--- BRIEF ---
Which lines of the records below contain the word "xlsx"? Copy each of them out.

--- THE INPUT ---
------
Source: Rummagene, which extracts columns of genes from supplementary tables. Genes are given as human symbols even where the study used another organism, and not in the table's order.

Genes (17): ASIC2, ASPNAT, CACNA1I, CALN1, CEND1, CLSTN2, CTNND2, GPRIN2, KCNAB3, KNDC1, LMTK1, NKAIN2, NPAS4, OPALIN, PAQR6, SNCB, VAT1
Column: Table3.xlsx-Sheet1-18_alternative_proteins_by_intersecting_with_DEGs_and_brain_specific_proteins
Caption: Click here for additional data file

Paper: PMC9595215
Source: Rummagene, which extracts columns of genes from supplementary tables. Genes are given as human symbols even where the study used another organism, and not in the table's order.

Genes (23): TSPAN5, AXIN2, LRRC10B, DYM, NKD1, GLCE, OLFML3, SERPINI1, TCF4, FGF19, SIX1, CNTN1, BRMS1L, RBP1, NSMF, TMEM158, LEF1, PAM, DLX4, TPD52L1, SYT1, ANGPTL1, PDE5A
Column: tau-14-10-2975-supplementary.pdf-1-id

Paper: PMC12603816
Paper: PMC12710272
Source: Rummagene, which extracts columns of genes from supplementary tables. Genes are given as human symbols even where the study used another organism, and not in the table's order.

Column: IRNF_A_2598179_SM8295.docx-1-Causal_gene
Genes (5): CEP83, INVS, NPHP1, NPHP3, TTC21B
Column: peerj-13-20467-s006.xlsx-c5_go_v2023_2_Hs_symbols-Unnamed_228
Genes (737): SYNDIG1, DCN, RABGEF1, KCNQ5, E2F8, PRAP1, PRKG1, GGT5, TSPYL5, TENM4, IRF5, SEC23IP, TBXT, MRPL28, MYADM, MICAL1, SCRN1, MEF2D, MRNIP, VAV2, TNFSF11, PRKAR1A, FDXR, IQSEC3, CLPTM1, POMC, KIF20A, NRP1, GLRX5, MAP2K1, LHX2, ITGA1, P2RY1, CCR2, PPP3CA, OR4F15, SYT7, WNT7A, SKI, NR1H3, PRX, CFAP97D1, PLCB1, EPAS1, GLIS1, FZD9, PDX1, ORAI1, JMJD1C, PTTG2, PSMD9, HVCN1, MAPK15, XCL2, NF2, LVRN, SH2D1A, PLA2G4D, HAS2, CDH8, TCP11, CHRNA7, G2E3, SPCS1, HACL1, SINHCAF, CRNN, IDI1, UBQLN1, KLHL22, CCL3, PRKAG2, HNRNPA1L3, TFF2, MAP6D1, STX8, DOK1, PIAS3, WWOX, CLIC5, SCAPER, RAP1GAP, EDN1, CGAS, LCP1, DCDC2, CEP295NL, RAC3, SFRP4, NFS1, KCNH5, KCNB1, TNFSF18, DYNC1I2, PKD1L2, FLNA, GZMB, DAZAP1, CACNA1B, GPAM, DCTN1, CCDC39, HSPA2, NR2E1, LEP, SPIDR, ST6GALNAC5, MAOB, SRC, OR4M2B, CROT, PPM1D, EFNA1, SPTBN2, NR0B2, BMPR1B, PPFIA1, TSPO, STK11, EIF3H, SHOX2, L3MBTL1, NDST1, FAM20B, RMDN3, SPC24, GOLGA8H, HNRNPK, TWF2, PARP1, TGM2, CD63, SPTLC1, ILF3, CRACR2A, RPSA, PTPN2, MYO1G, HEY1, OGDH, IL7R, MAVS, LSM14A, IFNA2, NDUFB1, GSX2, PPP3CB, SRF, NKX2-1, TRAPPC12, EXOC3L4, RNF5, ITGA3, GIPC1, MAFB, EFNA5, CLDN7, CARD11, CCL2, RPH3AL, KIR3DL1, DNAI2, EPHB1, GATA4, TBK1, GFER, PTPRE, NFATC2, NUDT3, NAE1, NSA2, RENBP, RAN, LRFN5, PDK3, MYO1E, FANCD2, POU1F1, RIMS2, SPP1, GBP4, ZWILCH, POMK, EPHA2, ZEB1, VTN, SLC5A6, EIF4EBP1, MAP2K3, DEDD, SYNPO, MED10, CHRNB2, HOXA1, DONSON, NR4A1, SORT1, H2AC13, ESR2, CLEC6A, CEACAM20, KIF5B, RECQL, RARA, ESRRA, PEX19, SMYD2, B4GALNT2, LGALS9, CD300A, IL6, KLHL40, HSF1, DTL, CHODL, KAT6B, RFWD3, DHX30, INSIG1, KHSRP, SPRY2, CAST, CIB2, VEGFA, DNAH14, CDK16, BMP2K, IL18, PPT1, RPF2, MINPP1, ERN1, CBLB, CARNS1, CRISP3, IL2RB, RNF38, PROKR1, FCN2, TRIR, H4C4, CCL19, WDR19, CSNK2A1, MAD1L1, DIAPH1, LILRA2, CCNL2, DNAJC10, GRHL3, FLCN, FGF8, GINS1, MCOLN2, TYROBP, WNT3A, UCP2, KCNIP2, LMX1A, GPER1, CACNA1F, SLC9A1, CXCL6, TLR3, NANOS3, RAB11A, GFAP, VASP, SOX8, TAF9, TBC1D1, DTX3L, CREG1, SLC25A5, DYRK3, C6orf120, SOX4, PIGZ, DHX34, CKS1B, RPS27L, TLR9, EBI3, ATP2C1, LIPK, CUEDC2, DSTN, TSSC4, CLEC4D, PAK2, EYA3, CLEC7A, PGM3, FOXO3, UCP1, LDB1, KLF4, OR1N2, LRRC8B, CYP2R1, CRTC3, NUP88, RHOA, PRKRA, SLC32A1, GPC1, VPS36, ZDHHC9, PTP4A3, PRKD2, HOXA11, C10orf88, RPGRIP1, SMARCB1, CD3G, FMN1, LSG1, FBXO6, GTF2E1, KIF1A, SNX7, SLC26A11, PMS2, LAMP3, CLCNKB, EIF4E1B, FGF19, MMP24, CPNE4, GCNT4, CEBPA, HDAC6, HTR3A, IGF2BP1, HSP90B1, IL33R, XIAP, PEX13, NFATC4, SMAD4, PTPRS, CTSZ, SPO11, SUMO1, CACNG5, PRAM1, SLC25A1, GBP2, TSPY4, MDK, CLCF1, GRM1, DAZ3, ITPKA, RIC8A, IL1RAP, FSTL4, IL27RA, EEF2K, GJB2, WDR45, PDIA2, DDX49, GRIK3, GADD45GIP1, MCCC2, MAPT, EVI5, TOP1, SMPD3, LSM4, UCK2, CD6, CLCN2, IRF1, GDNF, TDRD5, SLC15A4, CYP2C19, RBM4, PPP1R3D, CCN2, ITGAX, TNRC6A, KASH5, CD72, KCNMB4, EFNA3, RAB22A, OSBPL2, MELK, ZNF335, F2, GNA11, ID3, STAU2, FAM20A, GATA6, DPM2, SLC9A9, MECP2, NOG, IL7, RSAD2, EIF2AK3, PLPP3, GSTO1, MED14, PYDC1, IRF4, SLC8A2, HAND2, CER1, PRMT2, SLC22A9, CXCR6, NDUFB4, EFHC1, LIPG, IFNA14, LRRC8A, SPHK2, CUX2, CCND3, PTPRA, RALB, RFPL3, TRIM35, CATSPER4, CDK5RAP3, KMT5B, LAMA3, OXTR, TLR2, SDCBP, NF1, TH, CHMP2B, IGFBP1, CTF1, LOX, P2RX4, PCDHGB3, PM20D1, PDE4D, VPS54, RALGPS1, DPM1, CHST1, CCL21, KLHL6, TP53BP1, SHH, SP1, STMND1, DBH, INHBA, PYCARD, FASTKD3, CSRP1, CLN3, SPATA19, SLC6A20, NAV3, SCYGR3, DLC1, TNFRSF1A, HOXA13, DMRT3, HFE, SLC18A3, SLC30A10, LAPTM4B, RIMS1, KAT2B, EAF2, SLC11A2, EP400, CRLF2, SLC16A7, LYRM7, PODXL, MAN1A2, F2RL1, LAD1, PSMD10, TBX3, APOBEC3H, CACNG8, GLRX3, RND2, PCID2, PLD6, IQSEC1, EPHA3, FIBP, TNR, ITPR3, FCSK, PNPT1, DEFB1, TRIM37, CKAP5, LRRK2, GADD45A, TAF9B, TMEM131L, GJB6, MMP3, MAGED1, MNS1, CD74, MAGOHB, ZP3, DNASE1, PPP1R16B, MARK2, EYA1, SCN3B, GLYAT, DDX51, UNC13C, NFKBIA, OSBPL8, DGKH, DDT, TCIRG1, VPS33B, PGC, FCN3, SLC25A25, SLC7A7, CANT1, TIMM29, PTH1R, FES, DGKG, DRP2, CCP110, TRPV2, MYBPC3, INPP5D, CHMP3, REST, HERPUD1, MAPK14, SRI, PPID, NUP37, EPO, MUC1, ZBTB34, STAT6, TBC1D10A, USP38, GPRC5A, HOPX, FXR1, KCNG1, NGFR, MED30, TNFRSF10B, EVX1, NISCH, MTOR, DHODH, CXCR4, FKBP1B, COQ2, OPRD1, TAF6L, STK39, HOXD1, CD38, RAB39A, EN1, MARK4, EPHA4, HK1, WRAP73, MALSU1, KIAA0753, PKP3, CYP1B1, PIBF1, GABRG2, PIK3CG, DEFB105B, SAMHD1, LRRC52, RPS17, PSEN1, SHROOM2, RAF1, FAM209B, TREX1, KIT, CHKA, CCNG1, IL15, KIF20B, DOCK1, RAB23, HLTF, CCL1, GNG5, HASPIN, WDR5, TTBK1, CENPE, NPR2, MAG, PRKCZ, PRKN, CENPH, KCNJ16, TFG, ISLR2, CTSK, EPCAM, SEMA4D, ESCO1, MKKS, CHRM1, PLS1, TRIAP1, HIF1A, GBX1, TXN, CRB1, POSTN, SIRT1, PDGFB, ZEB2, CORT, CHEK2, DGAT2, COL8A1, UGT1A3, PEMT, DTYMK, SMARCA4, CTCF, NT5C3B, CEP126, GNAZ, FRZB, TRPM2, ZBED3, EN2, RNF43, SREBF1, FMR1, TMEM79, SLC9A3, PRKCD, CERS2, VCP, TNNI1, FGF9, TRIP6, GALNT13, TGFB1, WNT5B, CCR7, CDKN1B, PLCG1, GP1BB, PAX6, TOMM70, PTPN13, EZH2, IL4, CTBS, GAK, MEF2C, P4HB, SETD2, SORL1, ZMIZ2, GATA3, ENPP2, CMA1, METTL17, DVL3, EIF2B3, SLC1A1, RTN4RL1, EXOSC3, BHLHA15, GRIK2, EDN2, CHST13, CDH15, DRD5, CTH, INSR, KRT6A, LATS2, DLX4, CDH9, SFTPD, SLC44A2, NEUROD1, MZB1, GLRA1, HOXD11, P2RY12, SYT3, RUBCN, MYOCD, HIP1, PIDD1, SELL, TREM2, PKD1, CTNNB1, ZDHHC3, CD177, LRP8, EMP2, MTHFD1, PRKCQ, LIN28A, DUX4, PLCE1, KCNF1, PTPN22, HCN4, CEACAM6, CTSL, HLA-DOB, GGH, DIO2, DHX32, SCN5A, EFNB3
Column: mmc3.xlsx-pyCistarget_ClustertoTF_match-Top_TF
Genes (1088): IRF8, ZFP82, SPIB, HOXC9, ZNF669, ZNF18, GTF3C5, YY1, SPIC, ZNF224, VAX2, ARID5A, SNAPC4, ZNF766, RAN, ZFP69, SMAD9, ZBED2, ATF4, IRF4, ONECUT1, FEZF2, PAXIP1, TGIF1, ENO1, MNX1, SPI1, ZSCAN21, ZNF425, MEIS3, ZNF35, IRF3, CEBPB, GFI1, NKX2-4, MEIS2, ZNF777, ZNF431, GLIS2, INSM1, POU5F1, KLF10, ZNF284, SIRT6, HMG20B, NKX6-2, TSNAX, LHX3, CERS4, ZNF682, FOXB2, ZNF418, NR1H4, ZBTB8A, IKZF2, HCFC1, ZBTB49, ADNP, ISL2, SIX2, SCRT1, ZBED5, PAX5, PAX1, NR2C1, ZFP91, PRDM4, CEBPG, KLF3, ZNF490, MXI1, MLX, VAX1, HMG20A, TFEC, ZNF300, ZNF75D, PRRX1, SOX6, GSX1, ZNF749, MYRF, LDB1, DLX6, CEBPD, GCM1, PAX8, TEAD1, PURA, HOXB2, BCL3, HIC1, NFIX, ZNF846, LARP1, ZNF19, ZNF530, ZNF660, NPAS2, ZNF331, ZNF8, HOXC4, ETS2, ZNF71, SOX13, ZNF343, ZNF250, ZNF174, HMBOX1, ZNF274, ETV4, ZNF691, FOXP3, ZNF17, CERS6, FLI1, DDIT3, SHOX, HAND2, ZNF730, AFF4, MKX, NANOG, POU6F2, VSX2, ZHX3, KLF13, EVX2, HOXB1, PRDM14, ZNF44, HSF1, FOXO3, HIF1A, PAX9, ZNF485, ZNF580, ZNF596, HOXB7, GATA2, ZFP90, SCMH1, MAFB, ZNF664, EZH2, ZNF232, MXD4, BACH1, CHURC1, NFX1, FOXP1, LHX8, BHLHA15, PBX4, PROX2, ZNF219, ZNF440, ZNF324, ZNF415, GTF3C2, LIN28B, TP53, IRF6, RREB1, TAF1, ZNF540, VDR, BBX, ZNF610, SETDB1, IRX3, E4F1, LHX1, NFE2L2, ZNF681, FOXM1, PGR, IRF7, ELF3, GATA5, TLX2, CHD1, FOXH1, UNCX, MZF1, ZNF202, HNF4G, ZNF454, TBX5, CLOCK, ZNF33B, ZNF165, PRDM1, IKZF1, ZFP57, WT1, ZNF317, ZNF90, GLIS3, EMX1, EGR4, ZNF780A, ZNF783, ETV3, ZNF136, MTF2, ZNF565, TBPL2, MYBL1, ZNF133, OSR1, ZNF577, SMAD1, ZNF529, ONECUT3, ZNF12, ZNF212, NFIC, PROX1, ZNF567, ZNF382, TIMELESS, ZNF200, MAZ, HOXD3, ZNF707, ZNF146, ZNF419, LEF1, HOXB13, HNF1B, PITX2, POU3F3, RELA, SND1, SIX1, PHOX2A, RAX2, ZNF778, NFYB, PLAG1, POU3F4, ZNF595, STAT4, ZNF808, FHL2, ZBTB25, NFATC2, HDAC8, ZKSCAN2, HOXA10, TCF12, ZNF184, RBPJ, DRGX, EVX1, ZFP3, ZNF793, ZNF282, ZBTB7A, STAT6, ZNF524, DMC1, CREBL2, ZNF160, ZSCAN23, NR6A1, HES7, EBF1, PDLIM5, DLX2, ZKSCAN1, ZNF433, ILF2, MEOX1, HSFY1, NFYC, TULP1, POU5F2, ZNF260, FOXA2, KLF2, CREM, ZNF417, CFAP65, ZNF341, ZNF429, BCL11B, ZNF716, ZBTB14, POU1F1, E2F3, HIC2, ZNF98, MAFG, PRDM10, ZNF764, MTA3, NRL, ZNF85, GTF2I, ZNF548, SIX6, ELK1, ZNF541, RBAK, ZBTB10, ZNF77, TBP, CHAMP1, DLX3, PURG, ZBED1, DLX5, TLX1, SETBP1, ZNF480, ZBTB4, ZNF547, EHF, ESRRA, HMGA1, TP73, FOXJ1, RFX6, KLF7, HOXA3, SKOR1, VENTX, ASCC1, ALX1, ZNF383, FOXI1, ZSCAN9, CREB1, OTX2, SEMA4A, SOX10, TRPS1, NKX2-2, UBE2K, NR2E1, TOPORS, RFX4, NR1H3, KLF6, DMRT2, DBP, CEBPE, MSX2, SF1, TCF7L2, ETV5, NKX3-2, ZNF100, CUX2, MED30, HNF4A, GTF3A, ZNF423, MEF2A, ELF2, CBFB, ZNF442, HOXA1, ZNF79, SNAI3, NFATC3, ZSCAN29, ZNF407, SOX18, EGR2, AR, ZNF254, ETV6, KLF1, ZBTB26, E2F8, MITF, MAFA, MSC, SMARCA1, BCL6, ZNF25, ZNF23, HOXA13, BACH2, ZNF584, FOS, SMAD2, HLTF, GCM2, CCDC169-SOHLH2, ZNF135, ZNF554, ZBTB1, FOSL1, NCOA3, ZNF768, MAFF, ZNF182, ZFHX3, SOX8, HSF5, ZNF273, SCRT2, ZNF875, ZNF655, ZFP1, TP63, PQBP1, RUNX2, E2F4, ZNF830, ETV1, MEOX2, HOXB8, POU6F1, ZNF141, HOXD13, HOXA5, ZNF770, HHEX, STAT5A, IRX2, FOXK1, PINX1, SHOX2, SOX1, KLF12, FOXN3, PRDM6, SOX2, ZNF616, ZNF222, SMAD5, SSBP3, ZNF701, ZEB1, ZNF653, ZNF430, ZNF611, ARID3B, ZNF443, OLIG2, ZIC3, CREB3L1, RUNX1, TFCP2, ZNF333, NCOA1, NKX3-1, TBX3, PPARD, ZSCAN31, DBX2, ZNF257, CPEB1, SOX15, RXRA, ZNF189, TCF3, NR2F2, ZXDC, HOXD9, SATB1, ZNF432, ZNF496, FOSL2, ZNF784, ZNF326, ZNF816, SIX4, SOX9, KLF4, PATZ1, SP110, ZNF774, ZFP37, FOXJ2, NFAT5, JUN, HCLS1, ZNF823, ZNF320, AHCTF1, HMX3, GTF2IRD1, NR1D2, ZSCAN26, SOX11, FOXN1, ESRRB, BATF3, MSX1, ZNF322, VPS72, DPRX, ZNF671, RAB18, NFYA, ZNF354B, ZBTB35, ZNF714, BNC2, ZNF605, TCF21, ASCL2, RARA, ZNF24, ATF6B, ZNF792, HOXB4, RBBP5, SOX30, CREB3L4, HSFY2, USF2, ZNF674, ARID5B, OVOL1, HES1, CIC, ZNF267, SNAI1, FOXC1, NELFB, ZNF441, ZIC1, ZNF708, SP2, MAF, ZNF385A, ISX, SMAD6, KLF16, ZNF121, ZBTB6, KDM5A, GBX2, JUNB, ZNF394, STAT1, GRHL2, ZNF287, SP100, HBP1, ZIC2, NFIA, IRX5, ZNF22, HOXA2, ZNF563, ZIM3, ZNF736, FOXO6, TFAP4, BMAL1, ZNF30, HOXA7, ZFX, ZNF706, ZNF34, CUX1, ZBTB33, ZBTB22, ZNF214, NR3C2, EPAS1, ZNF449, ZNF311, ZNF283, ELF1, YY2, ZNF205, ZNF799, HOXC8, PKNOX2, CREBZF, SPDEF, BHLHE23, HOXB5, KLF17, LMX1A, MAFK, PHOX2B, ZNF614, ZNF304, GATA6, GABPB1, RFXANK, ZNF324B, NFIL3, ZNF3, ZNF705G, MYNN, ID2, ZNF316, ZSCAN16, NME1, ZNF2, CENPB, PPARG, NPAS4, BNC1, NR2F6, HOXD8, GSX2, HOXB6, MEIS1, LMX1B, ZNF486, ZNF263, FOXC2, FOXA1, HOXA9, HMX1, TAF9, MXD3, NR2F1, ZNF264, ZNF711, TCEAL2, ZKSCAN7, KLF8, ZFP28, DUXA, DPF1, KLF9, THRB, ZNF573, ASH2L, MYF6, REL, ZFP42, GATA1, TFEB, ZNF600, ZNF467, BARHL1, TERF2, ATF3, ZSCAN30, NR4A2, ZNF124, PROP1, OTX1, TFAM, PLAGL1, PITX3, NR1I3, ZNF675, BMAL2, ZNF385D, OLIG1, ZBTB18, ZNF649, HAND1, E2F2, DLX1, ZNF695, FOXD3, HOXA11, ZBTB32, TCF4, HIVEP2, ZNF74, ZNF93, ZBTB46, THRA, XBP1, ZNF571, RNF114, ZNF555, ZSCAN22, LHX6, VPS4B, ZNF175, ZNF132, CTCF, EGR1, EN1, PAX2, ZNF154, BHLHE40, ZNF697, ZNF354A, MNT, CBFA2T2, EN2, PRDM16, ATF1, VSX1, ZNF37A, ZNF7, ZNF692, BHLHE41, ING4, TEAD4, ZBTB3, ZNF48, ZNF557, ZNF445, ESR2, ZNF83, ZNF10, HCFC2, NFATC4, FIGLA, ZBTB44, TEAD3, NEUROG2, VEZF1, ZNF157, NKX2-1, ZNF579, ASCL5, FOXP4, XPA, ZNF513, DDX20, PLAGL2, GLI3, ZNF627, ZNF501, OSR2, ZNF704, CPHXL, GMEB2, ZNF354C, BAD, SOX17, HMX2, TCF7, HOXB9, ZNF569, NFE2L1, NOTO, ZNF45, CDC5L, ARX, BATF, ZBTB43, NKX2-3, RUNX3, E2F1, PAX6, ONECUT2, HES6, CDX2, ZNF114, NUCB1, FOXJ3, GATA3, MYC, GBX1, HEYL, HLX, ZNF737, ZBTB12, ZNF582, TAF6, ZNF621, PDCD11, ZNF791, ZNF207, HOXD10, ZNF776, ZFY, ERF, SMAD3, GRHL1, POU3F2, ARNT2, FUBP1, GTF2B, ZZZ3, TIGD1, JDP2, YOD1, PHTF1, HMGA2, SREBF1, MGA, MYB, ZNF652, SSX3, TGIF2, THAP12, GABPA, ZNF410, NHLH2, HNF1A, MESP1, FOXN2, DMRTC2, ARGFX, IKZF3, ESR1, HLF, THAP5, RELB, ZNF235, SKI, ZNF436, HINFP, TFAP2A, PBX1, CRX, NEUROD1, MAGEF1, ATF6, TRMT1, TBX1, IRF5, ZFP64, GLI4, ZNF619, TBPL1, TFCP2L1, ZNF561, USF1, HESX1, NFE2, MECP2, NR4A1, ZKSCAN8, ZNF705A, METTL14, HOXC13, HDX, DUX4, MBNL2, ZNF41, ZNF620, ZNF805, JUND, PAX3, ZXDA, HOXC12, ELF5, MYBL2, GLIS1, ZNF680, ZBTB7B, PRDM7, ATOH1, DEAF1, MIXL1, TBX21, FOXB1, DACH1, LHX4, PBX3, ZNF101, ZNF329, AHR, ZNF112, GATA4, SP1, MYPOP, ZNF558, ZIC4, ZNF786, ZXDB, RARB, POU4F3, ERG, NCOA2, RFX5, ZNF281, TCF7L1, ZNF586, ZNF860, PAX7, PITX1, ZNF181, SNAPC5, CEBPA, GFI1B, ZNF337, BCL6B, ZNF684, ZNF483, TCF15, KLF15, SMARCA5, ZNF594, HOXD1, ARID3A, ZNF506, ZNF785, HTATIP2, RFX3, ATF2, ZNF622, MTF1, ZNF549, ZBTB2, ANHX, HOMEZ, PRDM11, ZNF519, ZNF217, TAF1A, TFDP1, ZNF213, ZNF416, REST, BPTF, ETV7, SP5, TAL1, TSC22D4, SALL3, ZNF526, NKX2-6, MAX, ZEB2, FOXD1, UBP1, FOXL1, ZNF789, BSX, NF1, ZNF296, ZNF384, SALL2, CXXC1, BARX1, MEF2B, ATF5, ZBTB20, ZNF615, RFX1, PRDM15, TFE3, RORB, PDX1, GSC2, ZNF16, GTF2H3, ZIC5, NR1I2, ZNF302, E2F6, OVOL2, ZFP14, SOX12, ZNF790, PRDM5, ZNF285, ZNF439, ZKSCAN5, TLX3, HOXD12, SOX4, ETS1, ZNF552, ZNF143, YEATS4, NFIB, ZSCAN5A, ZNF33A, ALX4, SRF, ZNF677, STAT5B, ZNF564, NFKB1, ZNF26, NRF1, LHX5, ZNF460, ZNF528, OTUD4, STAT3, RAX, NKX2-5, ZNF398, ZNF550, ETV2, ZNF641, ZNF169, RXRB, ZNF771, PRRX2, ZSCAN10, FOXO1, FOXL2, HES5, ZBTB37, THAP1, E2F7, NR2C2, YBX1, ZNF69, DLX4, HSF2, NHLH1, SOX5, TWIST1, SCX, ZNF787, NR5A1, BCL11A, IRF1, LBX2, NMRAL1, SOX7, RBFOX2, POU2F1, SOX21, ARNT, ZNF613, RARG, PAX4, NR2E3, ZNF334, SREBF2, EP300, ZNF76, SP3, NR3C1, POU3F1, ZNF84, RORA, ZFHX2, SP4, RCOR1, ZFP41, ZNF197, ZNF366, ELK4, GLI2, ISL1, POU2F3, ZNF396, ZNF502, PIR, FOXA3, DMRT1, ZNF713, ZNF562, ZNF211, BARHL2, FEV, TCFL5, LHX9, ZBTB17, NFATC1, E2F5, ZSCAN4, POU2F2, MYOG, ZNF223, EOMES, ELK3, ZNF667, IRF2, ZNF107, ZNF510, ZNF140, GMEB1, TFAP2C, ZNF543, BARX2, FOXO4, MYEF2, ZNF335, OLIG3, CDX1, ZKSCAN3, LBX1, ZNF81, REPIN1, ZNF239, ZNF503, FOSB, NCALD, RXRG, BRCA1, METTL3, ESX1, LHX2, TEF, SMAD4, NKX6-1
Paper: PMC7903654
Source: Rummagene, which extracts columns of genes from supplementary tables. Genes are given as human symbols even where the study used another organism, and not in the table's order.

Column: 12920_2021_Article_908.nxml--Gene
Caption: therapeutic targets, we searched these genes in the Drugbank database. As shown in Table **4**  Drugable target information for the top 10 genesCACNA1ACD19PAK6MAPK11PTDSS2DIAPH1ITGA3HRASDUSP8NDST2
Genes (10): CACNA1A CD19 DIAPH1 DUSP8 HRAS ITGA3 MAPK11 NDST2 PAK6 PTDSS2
------
--- WRITTEN SOLUTION ---
Column: Table3.xlsx-Sheet1-18_alternative_proteins_by_intersecting_with_DEGs_and_brain_specific_proteins
Column: peerj-13-20467-s006.xlsx-c5_go_v2023_2_Hs_symbols-Unnamed_228
Column: mmc3.xlsx-pyCistarget_ClustertoTF_match-Top_TF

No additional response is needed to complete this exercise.